My wife will be up soon, and, together, we will act like today is any other day, and not the final hours of preparation before heading off to the airport for our 5:30 p.m. flight.

The Chinese are known for their stoicism, but my mother-in-law has been known to break down in tears when her two daughters — my wife and her younger sister — walk out the door, leaving both her and Beijing yet again, for America.

My wife usually keeps her emotions in check. If she cries, I know I’ve committed something inexcusable. But she’s never been a mother, never watched her grown children leave her repeatedly for a place far away.

“When people get old,” my wife says, “they get very sentimental.”

Yesterday morning, we ventured out on some last-minute errands, to buy Chinese snacks whose quality my wife cannot match at home. We walked stiffly in the dry, bitterly-cold, single-degree temperatures, toward a small outdoor food stand my mother-in-law knows about.

We bought 20 pounds of sunflower seeds that my wife and I eat like chipmunks, and a few pounds of chestnuts that will all be packed away, filling the space of all the chocolate my wife lugged over from the U.S.
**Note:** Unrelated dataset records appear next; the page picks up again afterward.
Organism: Homo sapiens
Source: UniProt keyword, keyword

Members (17476):
SPATS2L, SPC24, SPC25, SPCS1, SPCS2, SPCS3, SPDEF, SPDL1, SPECC1, SPECC1L, SPEF1, SPEF2, SPEG, SPEM1, SPEM2, SPEM3, SPEN, SPESP1, SPG11, SPG21, SPG7, SPHK1, SPHK2, SPHKAP, SPI1, SPIB, SPIC, SPICE1, SPIDR, SPIN1, SPIN2B, SPIN3, SPIN4, SPINDOC, SPINK1, SPINK13, SPINK2, SPINK4, SPINK5, SPINK6, SPINK7, SPINK9, SPINT1, SPINT2, SPINT3, SPINT4, SPIRE1, SPIRE2, SPMAP1, SPMAP2
SPMAP2L, SPMIP1, SPMIP10, SPMIP11, SPMIP2, SPMIP3, SPMIP4, SPMIP5, SPMIP6, SPMIP7, SPMIP8, SPMIP9, SPN, SPNS1, SPNS2, SPNS3, SPOCD1, SPOCK1, SPOCK2, SPOCK3, SPON1, SPON2, SPOP, SPOPL, SPOUT1, SPP1, SPP2, SPPL2A, SPPL2B, SPPL2C, SPPL3, SPR, SPRED1, SPRED2, SPRED3, SPRING1, SPRN, SPRR1A, SPRR1B, SPRR2A, SPRR2D, SPRR2F, SPRR2G, SPRR3, SPRR4, SPRR5, SPRTN, SPRY1, SPRY2, SPRY3
SPRY4, SPRYD3, SPRYD4, SPRYD7, SPSB1, SPSB2, SPSB3, SPSB4, SPTA1, SPTAN1, SPTB, SPTBN1, SPTBN2, SPTBN4, SPTBN5, SPTLC1, SPTLC2, SPTLC3, SPTSSA, SPTY2D1, SPX, SQLE, SQOR, SQSTM1, SRA1, SRARP, SRBD1, SRC, SRCAP, SRCIN1, SRD5A1, SRD5A2, SRD5A3, SREBF1, SREBF2, SREK1, SREK1IP1, SRF, SRFBP1, SRGAP1, SRGAP2, SRGAP2B, SRGAP2C, SRGAP3, SRGN, SRI, SRL, SRM, SRMS, SRP14
SRP19, SRP54, SRP68, SRP72, SRP9, SRPK1, SRPK2, SRPK3, SRPRA, SRPRB, SRPX, SRPX2, SRR, SRRD, SRRM1, SRRM2, SRRM3, SRRM4, SRRM5, SRRT, SRSF1, SRSF10, SRSF11, SRSF12, SRSF2, SRSF3, SRSF4, SRSF5, SRSF6, SRSF7, SRSF8, SRSF9, SRXN1, SS18, SS18L1, SS18L2, SSB, SSBP1, SSBP2, SSBP3, SSBP4, SSC4D, SSC5D, SSH1, SSH2, SSH3, SSMEM1, SSNA1, SSPN, SSR1
SSR2, SSR3, SSR4, SSRP1, SST, SSTR1, SSTR2, SSTR3, SSTR5, SSU72, SSX1, SSX2, SSX2IP, SSX3, SSX4, ST13, ST13P4, ST13P5, ST14, ST18, ST3GAL1, ST3GAL2, ST3GAL3, ST3GAL4, ST3GAL5, ST3GAL6, ST6GAL1, ST6GAL2, ST6GALNAC1, ST6GALNAC2, ST6GALNAC3, ST6GALNAC4, ST6GALNAC5, ST6GALNAC6, ST7, ST7L, ST8SIA1, ST8SIA2, ST8SIA3, ST8SIA4, ST8SIA5, ST8SIA6, STAB1, STAB2, STAC, STAC2, STAC3, STAG1, STAG2, STAG3
STAG3L1, STAM, STAM2, STAMBP, STAMBPL1, STAP1, STAP2, STAR, STARD10, STARD13, STARD3, STARD3NL, STARD4, STARD5, STARD7, STARD8, STARD9, STAT1, STAT2, STAT3, STAT4, STAT5A, STAT5B, STAT6, STATH, STAU1, STAU2, STBD1, STC1, STC2, STEAP1, STEAP2, STEAP3, STEAP4, STEEP1, STIL, STIM1, STIM2, STIMATE, STING1, STIP1, STK10, STK11, STK11IP, STK16, STK17A, STK17B, STK24, STK25, STK26
STK3, STK31, STK32A, STK32B, STK32C, STK33, STK35, STK36, STK38, STK38L, STK39, STK4, STK40, STKLD1, STMN1, STMN2, STMN3, STMN4, STMND1, STMP1, STN1, STOM, STOML1, STOML2, STOML3, STON1, STON2, STOX1, STOX2, STPG1, STPG3, STPG4, STRA6, STRA8, STRADA, STRADB, STRAP, STRBP, STRIP1, STRIP2, STRN, STRN3, STRN4, STS, STT3A, STT3B, STUB1, STUM, STX10, STX11
STX12, STX16, STX17, STX18, STX19, STX1A, STX1B, STX2, STX3, STX4, STX5, STX6, STX7, STX8, STXBP1, STXBP2, STXBP3, STXBP4, STXBP5, STXBP5L, STXBP6, STYK1, STYX, STYXL1, STYXL2, SUB1, SUCLA2, SUCLG1, SUCLG2, SUCNR1, SUCO, SUDS3, SUFU, SUGCT, SUGP1, SUGP2, SUGT1, SULF1, SULF2, SULT1A1, SULT1A2, SULT1B1, SULT1C2, SULT1C3, SULT1C4, SULT1E1, SULT2A1, SULT2B1, SULT4A1, SUMF1
SUMF2, SUMO1, SUMO2, SUMO3, SUN1, SUN2, SUN3, SUN5, SUOX, SUPT16H, SUPT20H, SUPT20HL1, SUPT20HL2, SUPT3H, SUPT4H1, SUPT5H, SUPT6H, SUPT7L, SUPV3L1, SURF1, SURF2, SURF4, SURF6, SUSD1, SUSD2, SUSD3, SUSD4, SUSD5, SUSD6, SUV39H1, SUV39H2, SUZ12, SV2A, SV2B, SV2C, SVBP, SVEP1, SVIL, SVIP, SVOP, SWAP70, SWI5, SWSAP1, SWT1, SYAP1, SYBU, SYCE1, SYCE1L, SYCE2, SYCE3
SYCN, SYCP1, SYCP2, SYCP2L, SYCP3, SYDE1, SYDE2, SYF2, SYK, SYMPK, SYN1, SYN2, SYN3, SYNC, SYNCRIP, SYNDIG1, SYNE1, SYNE2, SYNE3, SYNE4, SYNGAP1, SYNGR1, SYNGR2, SYNGR3, SYNGR4, SYNJ1, SYNJ2, SYNJ2BP, SYNM, SYNPO, SYNPO2, SYNPO2L, SYNPR, SYNRG, SYP, SYPL1, SYPL2, SYS1, SYT1, SYT10, SYT11, SYT12, SYT13, SYT14, SYT15, SYT16, SYT17, SYT2, SYT3, SYT4
SYT5, SYT6, SYT7, SYT8, SYT9, SYTL1, SYTL2, SYTL3, SYTL4, SYTL5, SYVN1, SZRD1, SZT2, TAB1, TAB2, TAB3, TAC1, TAC3, TACC1, TACC2, TACC3, TACO1, TACR1, TACSTD2, TADA1, TADA2A, TADA2B, TADA3, TAF1, TAF10, TAF11, TAF11L11, TAF11L12, TAF12, TAF13, TAF15, TAF1A, TAF1B, TAF1C, TAF1D, TAF1L, TAF2, TAF3, TAF4, TAF4B, TAF5, TAF5L, TAF6, TAF6L, TAF7
TAF7L, TAF8, TAF9, TAF9B, TAFA1, TAFA2, TAFA4, TAFA5, TAFAZZIN, TAGAP, TAGLN, TAGLN2, TAGLN3, TAL1, TALDO1, TAMALIN, TAMM41, TANC1, TANC2, TANGO2, TANGO6, TANK, TAOK1, TAOK2, TAOK3, TAP1, TAP2, TAPBP, TAPBPL, TAPT1, TARBP1, TARBP2, TARDBP, TARM1, TARS1, TARS2, TARS3, TAS1R2, TAS1R3, TASL, TASOR, TASOR2, TASP1, TAT, TATDN1, TATDN2, TATDN3, TAX1BP1, TAX1BP3, TBATA
TBC1D1, TBC1D10A, TBC1D10B, TBC1D10C, TBC1D12, TBC1D13, TBC1D14, TBC1D15, TBC1D16, TBC1D17, TBC1D19, TBC1D2, TBC1D20, TBC1D21, TBC1D22A, TBC1D22B, TBC1D23, TBC1D24, TBC1D25, TBC1D2B, TBC1D30, TBC1D31, TBC1D32, TBC1D4, TBC1D5, TBC1D7, TBC1D8, TBC1D8B, TBC1D9, TBC1D9B, TBCA, TBCB, TBCC, TBCCD1, TBCD, TBCE, TBCEL, TBCK, TBK1, TBKBP1, TBL1X, TBL1XR1, TBL1Y, TBL2, TBL3, TBP, TBPL1, TBR1, TBRG1, TBRG4
TBX1, TBX15, TBX18, TBX19, TBX2, TBX20, TBX21, TBX3, TBX4, TBX5, TBXA2R, TBXAS1, TBXT, TC2N, TCAF1, TCAF2, TCAIM, TCAP, TCEA1, TCEA2, TCEA3, TCEAL1, TCEAL2, TCEAL3, TCEAL4, TCEAL5, TCEAL6, TCEAL7, TCEAL8, TCEAL9, TCEANC, TCEANC2, TCERG1, TCERG1L, TCF12, TCF15, TCF19, TCF20, TCF21, TCF23, TCF24, TCF25, TCF3, TCF4, TCF7, TCF7L1, TCF7L2, TCFL5, TCHH, TCHHL1
TCHP, TCIM, TCIRG1, TCL1A, TCL1B, TCN1, TCN2, TCOF1, TCP1, TCP10L, TCP11, TCP11L1, TCP11L2, TCTA, TCTE1, TCTN1, TCTN2, TCTN3, TDG, TDO2, TDP1, TDP2, TDRD1, TDRD10, TDRD12, TDRD15, TDRD3, TDRD5, TDRD6, TDRD7, TDRD9, TDRKH, TDRP, TEAD1, TEAD2, TEAD3, TEAD4, TEC, TECPR1, TECPR2, TECR, TECRL, TEDC1, TEDC2, TEF, TEFM, TEK, TEKT1, TEKT2, TEKT3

Mama led us like a guide, scouting the fastest route, as she marched us through hidden neighborhood parking lots and along less-crowded back streets, while her daughter, ever the family critic, complained that our chosen way was actually longer.

When we arrived at the tiny stall, my wife advised me to stay back so the seller didn’t see my foreign face and decide to raise prices. On the way home, I carried 10 pounds of seeds while my wife pulled the rest in a little red shopping cart her mother uses for errands like this.

“How much of this do I get?” I suddenly turned to ask her.

“Whatever you want,” came the reply. “You’re a VIP.”

Gee, thanks dear.

I walked ahead of the women, hurrying against the cold, passing laborers dressed like eastern Eskimos, men who stared at me with rapt curiosity, each of them smiling broadly when I greeted them.

A block from home, while crossing a broad street, my mother-in-law was nearly run over by one of those zig-zagging delivery scooters that lurk behind you, assassin-quiet.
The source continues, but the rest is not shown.